[Interactions and regulation (reference wiring, genes placed by orthology)]
  Sulfate/Thiosulfate is linked to the complex of IJ00_06065 [cysA]/IJ00_06330 [cysA] + IJ00_24375 [cysW] + IJ00_24380 [cysU] (relation type not given).
  Orthophosphate is linked to the complex of IJ00_13240 [pstB]/IJ00_25165 [pstB]/IJ00_25185 [pstB] + IJ00_13245 [pstA]/IJ00_25170 [pstA] + IJ00_13250 [pstC]/IJ00_25175 [pstC] + IJ00_10885 [pstS] group (IJ00_10885 [pstS], IJ00_13255 [pstS], IJ00_17745 [pstS], IJ00_21220 [pstS], IJ00_21225 [pstS], IJ00_23435 [pstS], IJ00_25180 [pstS]) (relation type not given).
  HCO3- is linked to the complex of IJ00_18400 [cmpD] + IJ00_18405 [cmpC] + IJ00_18410 [cmpB] + IJ00_18415 [cmpA] (relation type not given).
  Nitrate/Nitrite/Cyanate is linked to the complex of IJ00_18210 [nrtD] + IJ00_18215 [nrtC]/IJ00_22800 [nrtC] + IJ00_18220 [nrtB]/IJ00_22790 [nrtB] + IJ00_18225 [nrtA] (relation type not given).
  Orthophosphoric monoester is linked to the complex of IJ00_17320 [phnC] + IJ00_17325 [phnE] + IJ00_06740 [phnD]/IJ00_17315 [phnD] (relation type not given).
  Lipopolysaccharide is linked to the complex of IJ00_06300 [wzt] group (IJ00_06300 [wzt], IJ00_14310 [wzt], IJ00_16815 [wzt], IJ00_24150 [wzt]) + IJ00_05525 [wzm] group (IJ00_05525 [wzm], IJ00_06305 [wzm], IJ00_11055 [wzm], IJ00_16850 [wzm], IJ00_24155 [wzm]) (relation type not given).
  Alkanesulfonate is linked to the complex of ssuB + ssuC + IJ00_08950 [ssuA] group (IJ00_08950 [ssuA], IJ00_08970 [ssuA], IJ00_09055 [ssuA], IJ00_09170 [ssuA], IJ00_09280 [ssuA]) (relation type not given).
  Spermidine/Putrescine is linked to the complex of IJ00_20750 [potA] + IJ00_20740 [potB] + IJ00_00010 [potC] + IJ00_20745 [potD] (relation type not given).
  Molybdate is linked to the complex of IJ00_02930 [modC] + IJ00_00930 [modA] (relation type not given).
  L-Arginine/L-Lysine/L-Histidine is linked to the complex of IJ00_22825 [artQ] + IJ00_22830 [artR] (relation type not given).
  Lipopolysaccharide is linked to the complex of IJ00_12630 [lptB] + IJ00_12625 [lptG] (relation type not given).
  Maltose/Maltodextrin is linked to IJ00_24555 [msmX]/IJ00_24650 [msmX] (relation type not given).
  Betaine/Choline/L-Proline is linked to the complex of IJ00_03085 [opuA] + IJ00_03080 [opuC] (relation type not given).
  Galactose oligosaccharide/Cyclomaltodextrin/Maltodextrin is linked to IJ00_24555 [msmX]/IJ00_24650 [msmX] (relation type not given).
  L-Valine/L-Leucine/L-Isoleucine is linked to the complex of IJ00_16905 [livF] + livG + IJ00_16915 [livM] + IJ00_16920 [livH] + IJ00_16925 [livK] (relation type not given).
  Melibiose/Raffinose/Isomaltotriose is linked to IJ00_24555 [msmX]/IJ00_24650 [msmX] (relation type not given).
  Mannitol/D-Sorbitol is linked to IJ00_24555 [msmX]/IJ00_24650 [msmX] (relation type not given).
  Glycine/L-Alanine/L-Glutamine is linked to the complex of IJ00_01315 [natE] + IJ00_12495 [natA] + IJ00_10870 [natD] + IJ00_12500 [natC] + IJ00_15375 [natB] (relation type not given).
  Sucrose/Maltose/alpha,alpha-Trehalose is linked to IJ00_24555 [msmX]/IJ00_24650 [msmX] (relation type not given).
  Cellobiose is linked to IJ00_24555 [msmX]/IJ00_24650 [msmX] (relation type not given).
  Chitobiose is linked to the complex of IJ00_00815 [chiG] + IJ00_06860 [chiF] + IJ00_15165 [chiE] (relation type not given).
  alpha-1,5-L-Arabinobiose/alpha-1,5-L-Arabinotriose/alpha-1,5-L-Arabinotetraose is linked to IJ00_24555 [msmX]/IJ00_24650 [msmX] (relation type not given).
  Chitobiose is linked to IJ00_24555 [msmX]/IJ00_24650 [msmX] (relation type not given).
  Phospholipid is linked to the complex of IJ00_00185 [mlaF] + IJ00_05175 [mlaE]/IJ00_14255 [mlaE] (relation type not given).
  D-Glucose/D-Mannose is linked to IJ00_24555 [msmX]/IJ00_24650 [msmX] (relation type not given).
  Adenosine/Inosine/Uridine is linked to the complex of IJ00_25620 [bmpA]/IJ00_26275 [bmpA] + IJ00_23445 [nupC]/IJ00_26290 [nupC] + IJ00_25615 [nupA]/IJ00_26280 [nupA] + IJ00_25595 [nupB]/IJ00_26285 [nupB] (relation type not given).
  Zinc cation is linked to the complex of IJ00_09605 [znuC] + IJ00_09595 [znuB] + IJ00_09610 [znuA] (relation type not given).
  Cobalt ion is linked to the complex of IJ00_19255 [cbiQ]/IJ00_19615 [cbiQ] + IJ00_15555 [cbiM]/IJ00_19265 [cbiM] + IJ00_19250 [cbiO]/IJ00_19610 [cbiO] + IJ00_19260 [cbiN] (relation type not given).
  Nickel is linked to the complex of IJ00_19255 [cbiQ]/IJ00_19615 [cbiQ] + IJ00_15555 [cbiM]/IJ00_19265 [cbiM] + IJ00_19250 [cbiO]/IJ00_19610 [cbiO] (relation type not given).
  Biotin is linked to IJ00_13260 [bioY] (relation type not given).
  Biotin is linked to the complex of IJ00_14285 [ecfT] + IJ00_06435 [ecfA1] + IJ00_13260 [bioY] + IJ00_13050 [ecfA2] (relation type not given).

:::::

=== Try it ===
Exact lines only, please: output the listing from the first line to the line with "Lipopolysaccharide is linked to the complex of IJ00_06300", both included.

=== Exercise output ===
[Interactions and regulation (reference wiring, genes placed by orthology)]
  Sulfate/Thiosulfate is linked to the complex of IJ00_06065 [cysA]/IJ00_06330 [cysA] + IJ00_24375 [cysW] + IJ00_24380 [cysU] (relation type not given).
  Orthophosphate is linked to the complex of IJ00_13240 [pstB]/IJ00_25165 [pstB]/IJ00_25185 [pstB] + IJ00_13245 [pstA]/IJ00_25170 [pstA] + IJ00_13250 [pstC]/IJ00_25175 [pstC] + IJ00_10885 [pstS] group (IJ00_10885 [pstS], IJ00_13255 [pstS], IJ00_17745 [pstS], IJ00_21220 [pstS], IJ00_21225 [pstS], IJ00_23435 [pstS], IJ00_25180 [pstS]) (relation type not given).
  HCO3- is linked to the complex of IJ00_18400 [cmpD] + IJ00_18405 [cmpC] + IJ00_18410 [cmpB] + IJ00_18415 [cmpA] (relation type not given).
  Nitrate/Nitrite/Cyanate is linked to the complex of IJ00_18210 [nrtD] + IJ00_18215 [nrtC]/IJ00_22800 [nrtC] + IJ00_18220 [nrtB]/IJ00_22790 [nrtB] + IJ00_18225 [nrtA] (relation type not given).
  Orthophosphoric monoester is linked to the complex of IJ00_17320 [phnC] + IJ00_17325 [phnE] + IJ00_06740 [phnD]/IJ00_17315 [phnD] (relation type not given).
  Lipopolysaccharide is linked to the complex of IJ00_06300 [wzt] group (IJ00_06300 [wzt], IJ00_14310 [wzt], IJ00_16815 [wzt], IJ00_24150 [wzt]) + IJ00_05525 [wzm] group (IJ00_05525 [wzm], IJ00_06305 [wzm], IJ00_11055 [wzm], IJ00_16850 [wzm], IJ00_24155 [wzm]) (relation type not given).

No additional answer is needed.